§ **Input data**:
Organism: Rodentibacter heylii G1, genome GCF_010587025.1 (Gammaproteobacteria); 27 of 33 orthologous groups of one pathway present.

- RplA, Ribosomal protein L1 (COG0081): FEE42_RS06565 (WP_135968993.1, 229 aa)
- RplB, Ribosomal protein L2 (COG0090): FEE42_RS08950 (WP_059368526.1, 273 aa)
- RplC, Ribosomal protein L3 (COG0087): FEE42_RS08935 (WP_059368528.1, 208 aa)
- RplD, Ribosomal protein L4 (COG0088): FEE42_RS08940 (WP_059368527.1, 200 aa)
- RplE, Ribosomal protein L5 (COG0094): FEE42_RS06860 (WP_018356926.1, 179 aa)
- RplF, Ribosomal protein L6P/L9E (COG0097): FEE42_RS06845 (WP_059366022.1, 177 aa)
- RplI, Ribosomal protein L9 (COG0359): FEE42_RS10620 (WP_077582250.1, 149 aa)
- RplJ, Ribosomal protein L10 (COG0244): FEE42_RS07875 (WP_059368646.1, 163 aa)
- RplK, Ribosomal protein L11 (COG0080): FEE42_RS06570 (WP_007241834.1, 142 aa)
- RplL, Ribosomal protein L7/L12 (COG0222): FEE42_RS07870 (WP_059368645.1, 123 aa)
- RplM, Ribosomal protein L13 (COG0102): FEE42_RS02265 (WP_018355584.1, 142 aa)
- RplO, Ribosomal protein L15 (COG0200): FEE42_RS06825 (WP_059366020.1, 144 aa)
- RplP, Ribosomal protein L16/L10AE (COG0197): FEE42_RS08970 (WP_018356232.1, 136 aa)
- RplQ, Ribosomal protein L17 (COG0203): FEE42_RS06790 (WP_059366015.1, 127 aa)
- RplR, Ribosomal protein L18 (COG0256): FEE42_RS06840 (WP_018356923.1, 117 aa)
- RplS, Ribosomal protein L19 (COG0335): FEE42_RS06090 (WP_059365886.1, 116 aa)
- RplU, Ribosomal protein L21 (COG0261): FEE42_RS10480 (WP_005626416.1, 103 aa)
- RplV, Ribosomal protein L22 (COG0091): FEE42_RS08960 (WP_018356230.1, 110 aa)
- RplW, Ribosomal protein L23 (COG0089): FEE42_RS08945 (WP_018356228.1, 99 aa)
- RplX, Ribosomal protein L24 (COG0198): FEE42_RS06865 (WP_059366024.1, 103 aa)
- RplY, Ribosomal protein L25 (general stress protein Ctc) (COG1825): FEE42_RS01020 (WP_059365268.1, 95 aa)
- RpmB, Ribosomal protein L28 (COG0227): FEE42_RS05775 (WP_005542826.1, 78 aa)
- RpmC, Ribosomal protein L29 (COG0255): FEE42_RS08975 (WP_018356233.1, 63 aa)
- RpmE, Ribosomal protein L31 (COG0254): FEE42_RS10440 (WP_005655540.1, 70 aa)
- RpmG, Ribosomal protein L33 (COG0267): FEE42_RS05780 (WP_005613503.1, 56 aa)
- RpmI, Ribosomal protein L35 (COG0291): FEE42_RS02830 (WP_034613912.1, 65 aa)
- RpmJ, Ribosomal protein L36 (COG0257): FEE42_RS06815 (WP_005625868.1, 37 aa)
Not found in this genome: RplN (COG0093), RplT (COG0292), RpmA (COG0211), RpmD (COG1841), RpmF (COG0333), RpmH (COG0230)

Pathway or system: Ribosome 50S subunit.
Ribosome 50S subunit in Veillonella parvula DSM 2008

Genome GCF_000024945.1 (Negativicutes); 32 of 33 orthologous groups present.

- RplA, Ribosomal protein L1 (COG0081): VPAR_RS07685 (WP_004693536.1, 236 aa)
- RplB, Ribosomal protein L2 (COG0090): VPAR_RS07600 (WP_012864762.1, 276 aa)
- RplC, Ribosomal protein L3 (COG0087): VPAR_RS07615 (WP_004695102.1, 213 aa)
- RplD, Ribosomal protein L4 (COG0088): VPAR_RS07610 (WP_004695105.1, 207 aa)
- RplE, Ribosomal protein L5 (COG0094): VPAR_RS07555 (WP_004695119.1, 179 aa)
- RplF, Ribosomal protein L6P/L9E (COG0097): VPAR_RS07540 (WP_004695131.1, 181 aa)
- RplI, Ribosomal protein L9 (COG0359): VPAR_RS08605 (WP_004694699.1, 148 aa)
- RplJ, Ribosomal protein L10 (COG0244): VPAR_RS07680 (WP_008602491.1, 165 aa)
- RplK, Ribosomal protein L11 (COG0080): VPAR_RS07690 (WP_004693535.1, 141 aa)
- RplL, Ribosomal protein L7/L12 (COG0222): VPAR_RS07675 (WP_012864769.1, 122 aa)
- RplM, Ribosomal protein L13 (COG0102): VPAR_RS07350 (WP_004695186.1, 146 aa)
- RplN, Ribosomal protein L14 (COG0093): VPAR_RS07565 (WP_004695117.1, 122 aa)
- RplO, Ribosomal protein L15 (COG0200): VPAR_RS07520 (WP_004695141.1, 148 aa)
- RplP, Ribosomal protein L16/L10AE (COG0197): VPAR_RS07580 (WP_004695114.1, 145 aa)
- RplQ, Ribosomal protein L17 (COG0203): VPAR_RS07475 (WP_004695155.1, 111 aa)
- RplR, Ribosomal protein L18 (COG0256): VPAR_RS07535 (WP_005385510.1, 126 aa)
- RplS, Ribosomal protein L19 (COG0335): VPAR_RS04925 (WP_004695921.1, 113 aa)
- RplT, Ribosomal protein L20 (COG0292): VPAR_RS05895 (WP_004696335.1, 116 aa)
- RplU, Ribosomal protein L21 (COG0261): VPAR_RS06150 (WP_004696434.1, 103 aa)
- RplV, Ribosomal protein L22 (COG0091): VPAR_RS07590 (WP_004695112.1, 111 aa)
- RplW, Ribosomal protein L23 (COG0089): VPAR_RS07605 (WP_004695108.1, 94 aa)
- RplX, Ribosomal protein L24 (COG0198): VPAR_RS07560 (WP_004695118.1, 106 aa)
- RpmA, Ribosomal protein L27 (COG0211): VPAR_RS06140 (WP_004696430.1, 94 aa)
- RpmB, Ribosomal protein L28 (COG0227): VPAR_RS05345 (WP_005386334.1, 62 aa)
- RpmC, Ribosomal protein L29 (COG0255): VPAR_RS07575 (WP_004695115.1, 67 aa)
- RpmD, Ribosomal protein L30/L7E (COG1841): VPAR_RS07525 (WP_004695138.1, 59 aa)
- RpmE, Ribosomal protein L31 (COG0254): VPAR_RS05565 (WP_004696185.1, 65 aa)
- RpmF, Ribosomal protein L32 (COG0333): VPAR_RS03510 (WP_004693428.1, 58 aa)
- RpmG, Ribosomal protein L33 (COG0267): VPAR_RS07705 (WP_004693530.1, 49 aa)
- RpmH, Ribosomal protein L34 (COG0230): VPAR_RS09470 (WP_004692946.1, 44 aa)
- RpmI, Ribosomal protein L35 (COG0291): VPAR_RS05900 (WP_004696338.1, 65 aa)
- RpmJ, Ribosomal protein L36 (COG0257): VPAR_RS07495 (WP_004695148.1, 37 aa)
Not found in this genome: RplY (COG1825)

§ **What to do**: Scan the listing above for the line that has "- RplQ, Ribosomal protein L17 (COG0203): FEE42_RS06790", then copy exactly from that line through the line that has "- RplU, Ribosomal protein L21 (COG0261): FEE42_RS10480".

§ **Your solution**:
- RplQ, Ribosomal protein L17 (COG0203): FEE42_RS06790 (WP_059366015.1, 127 aa)
- RplR, Ribosomal protein L18 (COG0256): FEE42_RS06840 (WP_018356923.1, 117 aa)
- RplS, Ribosomal protein L19 (COG0335): FEE42_RS06090 (WP_059365886.1, 116 aa)
- RplU, Ribosomal protein L21 (COG0261): FEE42_RS10480 (WP_005626416.1, 103 aa)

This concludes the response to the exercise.